Iowa governor Albert B. Cummins, during his Nov. 23, 1906 speech, dedicating monuments at Shiloh (as appears in The Untold Story of Shiloh: The Battle and the Battlefield by Timothy Smith):
I have been impressed, as we have gone from day to day, by one phrase which we have constantly employed. We look at a monument and we say, “the boys were worthy of this tribute.” Why do we call them boys? Why is that name so dear to the hearts of the succeeding generation? We call them boys because they were boys. Of the eighty thousand men the first day, and of the one hundred thousand the next day, upon this field, I venture to say the average age was under twenty-one; not more, at least, than twenty-one. Your boys, fighting for the honor of your country’s flag and the permanence of your country’s institutions. Ah, I do not wonder that we come here weeping. To their mothers, to their wives, to their sisters, to the maids who loved them, these men, some now gone beyond the river, some now sharing the gratitude of a succeeding generation, will always be boys. And to us they shall always be boys. The thought in my mind, however, is this, and it should fill us with transcendent hope when we reflect upon it—that boys of eighteen, twenty and twenty-one could, by the summons of war, change in the twinkling of an eye into the mature heroes of conflict. The boys who climbed the banks of the Tennessee River, and here offered themselves up that their country might live, became men—stern, unyielding men—when the storm of shot and shell fell upon them.
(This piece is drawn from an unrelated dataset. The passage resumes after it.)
Column: mmc1.xlsx-SAINT_NT_Analysis_MCM2_vs_NLS-Prey
Genes (1837): DNAAF5 SLC3A2 CYB5R3 UTP6 CARM1 USO1 NUP153 CNOT9 BLMH GSTK1 FASN HNRNPU SF3A1 OTUB1 CTNNBL1 COX7A2 EXOC4 BTF3 TNPO3 RBM22 FLII DDX21 TIMM21 CAPN1 S100A9 STK38 CAND1 GGH RPS26 MAPK9 ERCC2 KPNA3 UBA1 CSK ATP5MJ CHD1L OGDH PHB2 DDX27 CENPV WARS1 SART1 RBBP4 CHERP ATP1B1 RBM25 TMX2 ABCB10 NCOR2 TPX2 SFXN1 SPTLC1 LUC7L3 OCRL DNMT1 PDS5B EIF4G1 UNC45A USP39 GNAS PPAN TIMM44 HSPA5 MACROH2A1 PHKA1 BAZ1B RPS20 XPNPEP1 LDHA XPO1 PPP2R5E PSMG1 OCIAD1 TSR1 PIK3C3 ARF3 KIF2C ARPC3 NR3C1 ITIH6 GATAD2B MRE11 MAPK3 G6PD BAZ1A LPCAT3 GBE1 MAZ MASTL CDK1 PRPSAP1 RPL27 HP1BP3 H2AZ2 ZNF518A GSPT1 NCAPH ZNF687 ZC3H18 AHCYL1 ADAR NOC2L TIMM23 DDX39A RARS2 USP7 LARS1 ASPH PSMD11 EIF2B5 RPL5 RO60 ME2 WDR46 HADHA BRIP1 RAB10 PPP2R5D TK1 FHL1 ZFP82 CSNK1E SNU13 MRPS9 PSME1 CHAMP1 NOL8 HNRNPA3 NARS1 CAB39 ESF1 HPX WDR3 BYSL YBX1 IGF2BP1 PSMD6 EBF1 ALDH7A1 RAB14 BSG RAB13 SCFD1 SCAF4 SMAP1 SPAG7 PCMT1 EMG1 MBD1 MCM10 HACD3 ATP6V1C1 AMBP KDELR2 WRN SLTM CCAR1 GSR DIMT1 HNRNPM PSMD1 MACF1 DHX8 TAF9B SMARCD2 ABCF2 SAR1A THOC2 PDCD5 GOSR1 ECH1 SRPRB DNTTIP2 RTF1 PRMT1 NUCLEOLIN COPA BCLAF1 COQ8A HELLS ZNF384 CCNT1 EIF3H S100A6 INTS12 MRPS21 STAT1 CSE1L TRIP13 TOP2B PTPN1 RPN2 CPNE3 NSFL1C RFC5 SAP30BP HS2ST1 GAPVD1 RUVBL2 DDX20 AP2A1 ZC3H14 ACTR10 RAB21 HSPA9 SPEN THRAP3 ZCCHC3 AGPAT5 CBX3 ABR RPL10A JAGN1 PRPSAP2 RPS11 COXFA4 CDC7 NDUFA10 RPL27A FARP1 CDC37 RAF1 VPS36 DDX17 DACH1 SNRPA PRIM2 ZMPSTE24 DRG2 HADHB HK2 CFDP1 SRP54 POLA1 NOC3L BDH2 EXOC2 RRM1 HSPA4L BACH2 TBL3 HSP90AB1 MDN1 BCS1L TYMS RPL23A CHD4 SLC35B2 CORO1C HDAC1 PRMT7 PDLIM1 FARSA FRG1 DDX56 CCDC134 PSMD3 SSB PRPF3 FLNB ACAT2 CROCC PRPF38B NNT SLX4 AP2S1 GMDS ERCC5 TARDBP AURKA SESN2 CP ATAD1 EIF3D PDS5A PPIA POGLUT2 PCID2 CAP1 MGST3 RRBP1 YKT6 NUP85 PA2G4 RPL21 CDK5 SLFN11 KNOP1 LDHB TWF2 TXN CHMP4B ATP5PB UROD SON SNRPC PPP2CA NAA35 NMD3 NIPBL EIF2B1 PFKP LRP2 MACROH2A2 H1-4 HNRNPF PUS7 DHCR7 MAP1S HNRNPK MRPL16 SGPL1 SDHA DSP U2SURP FUS FIP1L1 SLC25A13 SEC23A LIMA1 DPP9 NFXL1 SLC1A5 SFXN3 MAPRE1 GTF2B GLUD1 ARHGDIA ALDOA TAMM41 TMEM33 SMARCA5 S100A8 CBX2 BRIX1 PFAS MDH2 RBM28 SETD1A CCT5 DARS2 SRPK1 RPS14 ILF3 RPS5 PSMB3 H1-2 ACSL3 EEF1A2 CWC27 RALA RPS27 SLC25A24 ZNF250 ETF1 PSMA6 WDHD1 PIGS ACTN4 NIP7 XRN2 JUP DCAKD LAS1L GNB1 ITCH ATR AIMP2 PPIL1 SNRPD3 NOL9 FERMT2 PINX1 SLC37A4 NPEPPS EIF3C TMX1 KRT18 SPTBN1 ZFR RPS7 NAA15 VAPA RAB7A COPG2 POLR3A PREP SAFB2 HNRNPAB IK JPT1 VDAC3 RPL28 CASP8 H1-0 HAT1 ACAT1 EDC4 RRP1 SLC25A6 CWF19L2 TOMM70 PREX1 RSL1D1 RPL23 TXNRD1 EHD4 YWHAH NDUFA9 CLINT1 HOMEZ SORD PI4KA PAK1IP1 VAT1 RFC1 HNRNPD GEMIN5 CDK2 BLVRA PHF3 PDIA6 PRKCD MARK2 BROX SDAD1 PRKAG1 CKB TMED7 EPHX1 MEPCE KHDRBS1 SMAD2 STAT3 CCT2 BLVRB EEF1G FKBP5 OBI1 SCCPDH AP1M1 HNRNPL DNAJB1 RPL31 IER3IP1 PSIP1 MAP2K3 DNAJC11 KIF11 PABIR2 PRRC2B RPL37A PFKM BBX FLOT1 GRSF1 SLU7 CNOT3 CDC42 TOP1 TMEM201 DSG1 ZNF512 EDF1 MGST1 PITPNA SPCS2 H4C1 RPL6 TKT DIS3 RAB1B RDH11 SENP6 ATP1B3 PNP QTRT2 M6PR UQCR10 EMC1 LYAR CANX TAF15 EIF2A EBNA1BP2 DAD1 EIF3A PSME2 UIMC1 CMTR1 HNRNPA0 SUMO1 CPSF7 RBM12 MSN NCAPD2 RAB8A MRPS7 BRI3BP NUP214 FXR2 DVL1 DHX9 MKI67 KIAA2013 HMGB2 ACOT1 RFC4 CUL3 SEC61B CDC73 RANGAP1 SETD2 UTP15 DNM1L EIF5A LSM4 ALG5 PRP4K RAD21 NUP210 FOXP4 DCDC1 PIAS2 CKAP2 ADPGK VEZF1 ATAD2 PRC1 DLGAP5 SERPING1 AP2A2 RPS6 AGPS TOMM7 RAD50 TUBGCP3 TRAP1 CCDC124 SUN1 MRPL48 ERCC4 PPP2R2A VPS25 NPM1 PARP1 PPCS UTP14A MRPS27 ACO2 DHCR24 MYH14 SERPINA3 NUP188 TARS1 CHTOP RPL30 CNDP2 ARHGAP1 CCT4 SNTB2 VDAC1 TALDO1 WDR70 NUP205 MLEC STRBP RNPEP SNRPD1 KHSRP SEC24A GTPBP4 EEF1E1 PLAA DCUN1D5 LRRC41 OCIAD2 COPB1 LYPLA2 EXOSC10 EEF2 LARS2 ZW10 POLR1A NUP93 POGZ GRAMD1A GTPBP1 HSPA1A GMPR2 ZFP1 TBK1 NIPSNAP1 HSPH1 RIF1 CCNK TMEM205 KMT2A NOL11 HSPA4 HK1 ANXA7 VTI1B RPA1 TWF1 AP3M1 KPNA2 MPC2 AURKB ANP32A CRKL OSBP2 NBN UBLCP1 MAD2L1 RRP1B CDK4 SNRPE RPS15 ZNF318 PRPF6 ESD NT5DC1 COPS7A MCTS1 SNRPD2 ATAD3B PRPS1 KPLCE MCM4 DIDO1 RPL7 PRKDC SURF4 NOP9 TUBG1 CTPS1 LIN54 TJP1 AFG3L2 PICALM CPSF1 SLC25A21 ZBTB11 VPS29 BZW1 PRPF8 HSPD1 RALY COPB2 PHGDH NHLRC2 EIF2S2 SNRPB2 DIAPH1 COASY STT3A VARS1 RPL29 PPP4R3A RPS6KA1 MAP1B HIGD1A GAR1 MIF VIRMA AQR SMG8 MINPP1 RACGAP1 GSTM3 API5 NANS C3 NAMPT PTBP1 RDX PGM3 DDOST VRK1 CYB5R1 ITGB1 MTHFD1L BCAP31 PAPOLA RAC1 PALLD ESYT1 MCM3 RPL9 NUP160 ANXA2 ASCC3 OLA1 PSMD2 LARP7 OSBP SSR1 ZNF207 SLC25A3 MAGED2 PTPA CLASP1 SPTBN2 PRIM1 PGAM1 PSMB7 ELOB KPRP FASTKD4 RPL36 SNRNP200 SF1 HDAC2 RBM39 ARFGAP2 LRRC40 PTPN11 ATP6V1A YEATS2 BMS1 PRPF19 ZNF267 RPL13A SDE2 NCKAP1 ZC3HAV1 PIGT PC COIL BUB3 B2M ARL1 ACLY DHX15 SUMO2 AIFM1 CISD1 RPS6KB1 EIF4G3 MVP YWHAB PSMD7 GCLC SEH1L PTCD3 HSD17B12 SUB1 PPM1G NOP56 RPS15A SLC2A1 RPL18 G3BP1 SKIC3 COPS2 CHORDC1 AP3D1 RPL35A EIF4A3 MTREX SMC2 OAT SEC23B TNXB NSD2 DHX38 VCP PFKL DDX6 ACACA MCM2 HSP90AA1 PDCD10 ISOC1 ABCD3 CSNK1G3 AP3S1 RTN3 DDX10 AP1B1 SRP14 SEC63 ZFC3H1 HNRNPUL1 TMED9 PGM1 IDH1 DDX55 ERLIN2 MTX1 CTH RBM42 CAMLG CISD2 TRRAP GTF3C4 LANCL1 DDX47 TDP1 ARFGAP3 ZMYM4 RPL7A ANAPC5 PSMA7 KYAT3 POLR1B LCP1 SQOR RBBP6 TTF2 RBM17 PPP1CC NRDC MCCC1 ASNS NELFB TASOR ADCY10 TMEM214 SACM1L SRSF11 ATP6V1H GOT1 KIF4A SRBD1 EMC3 RPL34 SF3B2 SUPV3L1 NOMO2 THG1L SMARCA4 TMEM209 YTHDF2 NAT10 TRMT1 PUM3 EXOSC3 SIN3A SMC4 MOV10 ESYT2 ATRX GNAI3 AGT TMTC3 VPS16 CKAP5 GPATCH4 MYH10 DDB1 GNPDA1 ITPR3 COPZ1 UBR4 PABPC4 AZGP1 POLR3B TECR EMD MAGT1 NSDHL HMGN2 TMEM43 ADSS2 SEC61A1 SLC25A40 MDH1 PGK1 UBE2S DDX3X CDCA2 FARSB GPKOW EMSY PRMT5 ARHGEF2 EMC7 SUPT5H DPM1 IQGAP2 PSPC1 ARF4 XRCC5 CNP BZW2 NOP2 WARS2 ALDH18A1 FLYWCH2 MED14 BPTF MRPS24 OXSR1 MRTO4 RPS27L RBM26 TARS2 DDX5 LMAN2 SLC27A4 SCAMP3 MYO1C PDCD6 SLC38A10 EXOSC9 AGK ACTR1B PSMA1 TIPRL MYO6 PWP2 MRPL37 BOD1L1 OXA1L TERF2 ANAPC7 THUMPD1 PLCG1 TMED10 RPL3 ANKRD11 DYNLL1 NDUFA13 GNL2 ZNF638 EMC2 XPO6 SCYL2 CSTF3 NME1-NME2 LIG3 ESS2 WDR36 TUFM TPI1 ARL6IP5 TXNL1 TMEM97 LIPA RUVBL1 PHB1 KDSR IFRD2 TRIM25 WAPL SF3B1 AHCY SLC38A2 ATP2B1 UTP20 RPS24 CCT7 ENO1 TFIP11 SMC1A TOMM20 GLCE CNN3 ODR4 XPO7 HNRNPA1 RFC3 ECI1 CBR1 GNL3 PIGR SLC25A1 TOP2A TMEM165 YWHAE GRHPR NDUFB4 MYH9 TELO2 NEK9 TM9SF4 PMPCA MYBBP1A RPS13 NCBP1 CLIC1 SALL2 RPS3 PSMB2 PTBP2 RBM10 RNF113A GOT2 COG2 CSNK1A1 USP8 STT3B CDK9 CPNE1 LMAN1 MSH3 MED16 FMR1 ORC4 NUP50 NOL10 SPAG9 KDM6A ANP32B SYMPK ORC2 CSNK2B PPIB RPL7L1 CALML5 DDX52 FAM120A GPATCH1 PRDX2 RPLP0 RNF168 PRPF38A RPS8 PLK1 NOL6 UFL1 KPNB1 RAB35 XPOT EIF2S1 SETX FKBP4 FANCI PSMD8 EIF3L CAPN2 PPP5C ATP5F1C REPIN1 CAMK2D CENPC PCCA NCAPG LCLAT1 RBM15 PSME3 SERPINA1 DVL2 RPL15 MCMBP RPS16 MRPS2 SHCBP1 CLPB IPO9 VAV2 PSMC1 FDFT1 WASHC5 TSFM MACROD1 ELAC2 DDX51 MRPL22 SUCLA2 MGA RER1 VIM GTF2F1 L3MBTL3 ABCF1 ZNF711 PIGK XRN1 ATIC ZC3H11A DBR1 SF3B3 CNOT1 SNX9 TEX10 GLE1 HMGB3 HPRT1 DNAJC19 PGAM5 PSMA4 SMARCAD1 TPP2 PAICS PAXBP1 RPL14 PABPC1 TBCB COX6C MAPRE2 NCSTN PCBP1 PUF60 PRCC CHD6 RBMX RAB1A ADSL DDX24 BCCIP NDUFS2 AKR1B1 KATNAL2 MICU2 H2AC20 GLS CSDE1 HIGD2A TOMM22 ILF2 CKMT1A SSRP1 NASP GNA13 DDX42 RRAGC AP1S1 PLD3 ALDH9A1 NOP14 LRPPRC AHSA1 MYO1D UBE2N XAB2 REEP5 GBF1 MCM7 EIF3K S100A11 SNX2 FN3KRP MTA1 POLR2A PRPF31 STAG2 SF3B6 SAFB IPO4 ADNP ZNF451 EIF3M RBM14 MAP7D3 ACTBL2 CMSS1 LTN1 PSMC2 TIMM50 GFPT1 ERO1A PPP2R1A VDAC2 GET4 MTHFD1 ATP5MG CYC1 ATP5MK RECQL GYS1 HLA-A ACTR2 RPS2 RPL32 PHF8 VCPIP1 PUSL1 PFN1 CUL5 DYNC1H1 H1-10 UTP11 PSME3IP1 ATAD3A NAE1 NUF2 FKBP3 ATAD5 PDCD4 RPL4 APOO LRBA DDX39B ORC3 ARCN1 ABI3BP AP1G1 CDC23 RCC2 CASK CDKN2AIP NUDT19 PIN4 RPS25 PGRMC2 NAA50 TFRC SNX5 POLDIP3 DDX31 SMC3 SLC16A1 HSD17B4 SF3A2 SNRPA1 HNRNPC LETM1 COLGALT1 HSPG2 VPS45 SET AARS1 RPF2 MMS19 PDE12 RPL13 PDCD11 CHD8 HARS1 RPL8 JMJD6 SLC25A5 UGGT1 ACTR1A SFXN4 KMT2C TMEM14C NDUFS3 UBN2 RRP12 SRRM1 ALDH3A2 MAT2A ATXN10 MATR3 UTP18 TGM3 DNAJC7 NAA25 ARF6 GSTZ1 GNA11 DHX16 BRD2 SCO1 ESCO2 MOGS KIF23 YTHDC2 FLNC ZBTB21 POLR2B KRTAP16-1 EIF3B TOX4 GK YARS2 PKP2 SEC11A IPO7 STX12 ALG9 STAU1 LRIF1 SERBP1 TLN1 COL22A1 GANAB DPP3 DPH1 RPL38 FKBP11 CD2BP2 EPB41L3 DDX50 XPC NXF1 RPS19 CUL4A LRRC59 SMG1 MYBL2 UTP4 BRCA1 MAP4K5 RPS4X ARPC2 TCF20 MSH2 UPF1 SDHB APBB1 HMGB1 KRI1 NUP98 FAU POLD1 ANLN NLE1 CCDC22 COX4I1 ARPC4 LPCAT1 FAM50A JUN ZNF512B SUGP2 YME1L1 FAM3C LEMD2 DCXR HCFC1 UQCRQ IPO5 GNPNAT1 NSF SLC7A5 FTSJ3 EIF3F WDR43 WDR18 SMU1 MRPL44 LARP1 DHX30 IFRD1 ADH5 DHRS7B HMGA1 CTTN COX15 PTRH2 PPFIA1 ATP5F1B KDM2A NDUFS7 MORC2 RAN PANK2 VCL EIF4E2 PRRC2C RPL24 CARS2 TBL2 HLCS CCAR2 RBM4 IRS4 RPS9 UNG CFAP20 BRD8 GAPDH TAF9 NOC4L EIF3E DDRGK1 PREB RPN1 CTSC DDX54 MTOR DRG1 ZNF536 AP2M1 ATP2A2 UQCRC2 ZNF629 NKRF CWF19L1 TTLL12 CYFIP1 NDC1 CACNA1H GART RNF169 PISD MAP2K1 RPL17 STIP1 POLR1E IPO8 RFC2 VPS35 RAB34 KNL1 TST YWHAQ NMT1 PRPF4 EIF4A1 ARAF CCDC93 PSMB5 ATP5F1A DENND5B FBLL1 POLR3C TMPO IARS1 USP14 A2M ERCC3 ACOT9 CLASP2 METTL1 RAB6A LGALS7 ASS1 KPNA6 NCLN RANBP2 SPCS3 HEATR1 PGM2 NR2F2 DERL1 IFIT5 EIF4G2 ANKFY1 VAPB NONO DAP3 MTA2 SND1 ERMP1 SLC25A11 CSNK2A2 ZGRF1 GTF2F2 MSH6 RPS10 RAB5C CDK12 DEK SART3 FBRS EXOC6 NUDC NACA SERPINH1 EPRS1 SSR4 SAMM50 PPAT RNASEH2B SCAF1 DEFA3 ELAVL1 CLUH TCP1 SHPRH UTP25 FDPS ZRANB2 GDAP1 LRWD1 PSMD13 TOE1 RHOG REEP4 RPLP1 ACTG2 HDGFL2 AHCTF1 ILKAP PTDSS1 STMN1 SMARCA2 EEF1A1 GTF3C5 GTF3C1 PAXIP1 GPHRB SERPINA6 RRAGA IDE LBR PITPNB COPG1 GPI SMCHD1 PRAF2 PMS1 RBM27 HACL2 THOC5 SNAP23 RAB3GAP2 TNPO1 FAF2 PPP2R5C TSLIG3A SF3A3 GLO1 ACAD9 SEC24C CDIPT CHID1 PAK4 EXOSC7 FECH SMC5 HUWE1 GPD2 GSK3A RPL26 EMC4 POLE SKIC2 TRIM28 OPA1 CLSPN PDCD6IP PKM NELFA DERA PARG YTHDF3 SUPT16H PGD DOLPP1 ETFB BTAF1 PDIA4 ALDH5A1 PPP1CA SUGT1 NUP155 WDR12 CCT6A RRP8 RAB5A EIF4A2 ARGLU1 THAP4 CYP51A1 CCT8 PCNP EML4 PHAX PAFAH1B3 PES1 HNRNPR SNW1 GTF2A1 ACSS1 DYNC1LI1 IQGAP1 TP53 BLM ABCE1 COA3 SEC22B SENP3 SLC25A4 IGF2BP3 GTSE1 KIF5B ALDH2 NOP58 TUBGCP2 NUDT21 RCL1 PSAT1 RCC1 TPD52L2 DHRS7 CACYBP SFN ABCB7 RPL11 CDC5L GCLM SUGP1 CRNKL1 ANXA5 FAAP20 HSPA8 RHOA RPS29 HM13 UBA6 CLTC CCDC47 MTCH2 NCDN TP53BP1 PPP1R10 WRNIP1 SNF8 HSP90B1 PSMD12 TSN GCN1 FUBP1 AAAS SYNGAP1 SHMT2 PSAP TOMM40 LEMD3 PRKCA UBAC2 CDK5RAP1 RACK1 AKR1A1 SFPQ NOM1 BCAT2 NT5C2 SRP68 SERPINC1 UBA2 ARL8A COPS5 KTN1 MBOAT7 TRPS1 HDLBP MAPK1 GDI2 PNO1 HNRNPH1 ATP5MF NIPSNAP2 ZNF605 XRCC6 DDX18 AGL CALM2 RPSA NSUN2 MED1 PYGB EXOSC8 CEBPZ MTDH XPO5 RASA1 POLD3 MAP4 GTF2I HBS1L MMUT H1-3 BCAP29 DHX35 RAB9A PUS1 TAOK1 RPL19 KRR1 POFUT1 MCM5 CKAP4 KIFBP RPS23 CYFIP2 SNX27 GSK3B DVL3 SYNCRIP EBP TRMT10C SEC31A EIF2B3 ITIH4 CDC27 TRAPPC3 BRD4 ACIN1 CAPZA2 HTATSF1 NIFK NEMF CUL1 DNM2 MOB1B WDR11 OSBPL8 ELP3 ETAA1 SMARCC2 SPART RPL12 ARID2 FEN1 ARF5 UBE2M TUBB CHAF1B CHCHD2 TRAPPC5 VPS26A AP3B1 RARS1 TAGLN2 CLN6 GHITM MPDU1 MT-CO2 PHIP ELMOD2 FABP5 EIF2AK2 EZR CHD2 TMCO1 MDC1 ZBTB10 FLNA PPIL4 ACOT7 OSBPL11 ATP1A1 TBC1D24 PLRG1 CBS PCYOX1 PTBP3 TOMM34 MCM6 COPS3 YWHAZ NT5DC2 CDK13 APEX1 DARS1 DLD SP1 MPG EEF1B2 CLK3 EIF2S3 SNRPB TRIM33 PYGL ARPC1B TCERG1 PAFAH1B1 FAM162A ACTR3 PPP1CB DNAJB11 ERH RPRD2 HDHD5 PRKAA1 ZNF770 TCOF1 RPL35 ECPAS MRPS35 CCNB2 DDX1 WDR75 RBP4 CFAP91 EIF2B2 NCOR1 LTA4H KARS1 CTNNA1 CMBL DNAJC2 IMMT MB RBL1 CUL2 PRDX6 HNRNPA2B1 MTCH1 SERPINA5 RPP30 RAB18 FKBP8 APRT MARK3 PRKACA TFAM CYB5B ELP1 THEM6 EFTUD2 SRPRA CYCS VTA1 SIGLEC5 SPDL1 PRDX3 RRM2 PSMD4 EIF5B GSTO1 DKC1 URB1 PRKAA2 RHEB U2AF2 PRDX1 SLC19A1 RPS18 FBL DHODH WDR44 AGO2 VAMP7 KDM3B NSUN4 TM9SF3 UBAP2L PSMG2 VPS51 PELP1 CAD PKN2 POLR2E STX7 WASHC4 CCNB1 KIF1A PLS3 INTS1 POLRMT ATP5PO LAMP1 PTPN23 CUL4B PLS1 PSMB1 YARS1 OSGEP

The days of their boyhood were gone forever, and they stood, as stalwart giants, full of the sense of responsibility, with minds attuned to the music of the Union, and with arms strong to execute a high and sacred purpose.
“Killed in Action” by M.P.B
Oh dirty, grimey little lad,
How proud I was to be your dad.
So brave and fearless and alert, With both feet bare, nor trace of shoes,
Sans hat, with overalls of blue,
One leg rolled nearly to the pocket,
Avoiding clutch of chain and sprocket,
You were my constant pride and joy,
Oh dirty, grimey, little boy.
Oh dirty, ragged, little man,
Remembering you as best I can,
The things you carried in your pocket,
A string, a worm, a broken locket,
The things you did, that time you hid,
When you were just a little kid
And I suspected you of smoking,
To find you only had been joking,
That time you grabbed my hat and ran,
Oh dirty, ragged, little man.
Oh dirty, grimey little lad,
The years too few were those we had.
Those many hours you spent afishin,
Are equaled by the ones I’m wishing
That, with our lives to live again,
‘Tis just a fancy sure but then,
We’d have more time to spend together,
And so the chance of proving whether
Your ways would any more annoy,
Oh dirty, grimey, little boy.
And So It Goes by Charles Shields reads like Vonnegut in the preface to “Slaughter House Five”
Jason – Thank you for your post. The mention of Charles Shields’ book, AND SO IT GOES, should have included the subtitle, too. In full: AND SO IT GOES—KURT VONNEGUT, A LIFE. More here: https://stevenpressfield.com/2011/11/so-it-goes/
Thanks Callie. I thought I was just getting old 🙂
What is it about societies that have to exploit boys as killing machines? Look at the horrible conscription of boy soldiers in Africa’s atrocities… From your post, Steven, I see this is an age-old practice. It has been, and continues to be, appalling.
Mr. Pressfield, you have the dubious honor of being the first person to ever compose a blog post that made me tear up at my desk.